2.3. Characterisation Methods

After the syntheses, the obtained structures were depicted by means of a field emission scanning electron microscope (FE-SEM) SUPRA 35 (ZEISS, Jena, Germany). The crystalline ZnO nanostructures were analyzed by X-ray diffraction (XRD) using the X’Pert Pro MPD diffractometer (PANalytical, Almelo, The Netherlands) with Cu anode (Cu Kα line—λ = 0.179 nm).
Raman investigations were performed on the Ntegra Spectra system (NT-MDT, Moscow, Russia) equipped with a charge-coupled device (CCD) detector (made by Andor, Belfast, UK) using green (532 nm) laser excitation.
The morphology and distribution of the nanostructures on the transducer were investigated using scanning electron microscopy (Inspect S50, FEI, Hillsboro, OR, USA).

2.4. Temperature Measurements Details

Temperature measurements were carried out to study the relationship of the resistance of ZnO nanostructures and the temperature R(T) in different gaseous atmospheres and to examine the desorption of NO2. Before each series of tests, the sample was heated up in the given carrier gas (air or N2) to a temperature of 300 °C, then cooled to RT and exposed to the impact of 20 ppm of NO2 at RT for 30 min. In each of the atmospheres, the sample was heated, cooled and reheated. The temperature was varied in the range from 30 to 300 °C increased each time by 10 °C until stabilization of the resistance (time interval was approximately Δt = 2 min).
To determine whether the chemical transformations that occur during the heating of ZnO are endo- or exo-energetic, a differential scanning calorimetry (DSC) measurements were performed. The study was conducted using DSC 822e/500 (made by METTLER TOLEDO, Columbus, OH, USA) in a nitrogen atmosphere. Three different samples (each 5 mg of the nanostructures) were tested; each was exposed to different gaseous atmosphere before testing. Sequentially: sample 1 was heated to 300 °C in nitrogen, sample 2 was heated to 300 °C in air and sample 3 was heated to 300 °C in nitrogen, and, after cooling, treated with 20 ppm of NO2 for 30 min.

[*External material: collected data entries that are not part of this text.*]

One subsystem of KBase model GCF_000346595.1, a genome-scale metabolic model of Candidatus Liberibacter asiaticus str. gxpsy: 3 reactions and 2 genes.
The model file names no subsystems; reactions are grouped by the subsystem or pathway that their identifiers have in BiGG, VMH, KEGG or MetaCyc.

reaction | equation | compartment | EC | gene rule | PMID
Biotin synthase | S-Adenosyl-L-methionine + S + Dethiobiotin -> L-Methionine + H+ + BIOT + 5'-Deoxyadenosine | cytosol | 2.8.1.6 | WSI_RS01755 | -
thiazole phosphate synthesis | ATP + L-Tyrosine + L-Cysteine + 1-deoxy-D-xylulose5-phosphate -> H2O + CO2 + PPi + AMP + L-Alanine + 2 H+ + 4-Methyl-5--2-phosphoethyl-thiazole + 4-Hydroxy-benzylalcohol | cytosol | - | WSI_RS04810 | -
S-adenosylmethione:2-demethylmenaquinone methyltransferase | S-Adenosyl-L-methionine + 2-Demethylmenaquinone 8 -> S-Adenosyl-homocysteine + H+ + Menaquinone 8 | cytosol | - | - | -

Genes: WSI_RS01755, WSI_RS04810

Subsystem: Cofactor and Prosthetic Group Biosynthesis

2.5. Spectral Measurements Details

In order to select the optical excitation wavelength, spectral studies of the absorption of electromagnetic radiation of the UV-Vis range were conducted. The measurements of the dependence of the sensors resistance and the excitation wavelength were performed.
The sensor was illuminated with light in the wavelength range from 300 nm to 750 nm when its resistance was monitored. The light source was a xenon lamp and a monochromator DH-10 (Jobin YVON, Lonjumeau, France) was used to tune the excitation wavelength. The wavelength was changed at a fixed time interval Δt = 1 min, increasing each time by 10 nm in the range of 400–750 nm and 5 nm in the range of 400–300 nm. The measurement was carried out in an atmosphere of atmospheric air in an open chamber at RT. Light intensity was kept at a constant level. The light intensity for the given wavelength and the LED spectrum were measured with a HR2000 SR+ spectrometer (Ocean Optics, Dunedin, FL, USA).
After selecting the optimum light wavelength and its source (UV LED), the reaction of the resistive structure to the UV light was measured. The measurement was based on testing the resistance in time, in dark conditions and in the exposure of the structure to the UV light. The measurement was conducted at RT at a constant flow of dry synthetic air.

3. Results and Discussion

3.1. Characterisation of ZnO Nanostructures

Morphology of obtained with ZnO structures is presented in FE-SEM images in Figure 3a. ZnO nanostructures constitute a rich mixture of different geometrical forms, from nanobars and nanotubes with a predominantly size even a row of few μm, through nanotubes, nanobars up to nanograins with sizes up to single nm.
The XRD measurement results were complementary to results presented in our previous paper [42]. The resulting diffraction pattern is characteristic of the structure of hexagonal ZnO (wurtzite). Wurtzite structure belongs to spatial group of P63mc (conformity tested in the card code ICSD No. 180052 “ZincOxide-Nanoparticles”). In this spectrum, there was no additional peaks.
Recorded Raman spectra showed characteristic ZnO wurtzite modes at 334, 380, 438 and 579 cm−1 which are assigned as 2E2, E1TO, E2 and E1LO modes, respectively. Raman spectrum and it analysis was presented in detail in our previous paper [42]. Raman spectra did not show any changes after annealing to the 300 °C and after gas sensing experiments.
The applied sensor layers have good adhesion to the substrates (it does not detach from the transducer when exposed to fast gas flow and mechanical shocks) and a relatively uniform distribution of grains of ZnO nanostructures on the transducer. An example of the grain distribution can be observed in the SEM image in Figure 3b.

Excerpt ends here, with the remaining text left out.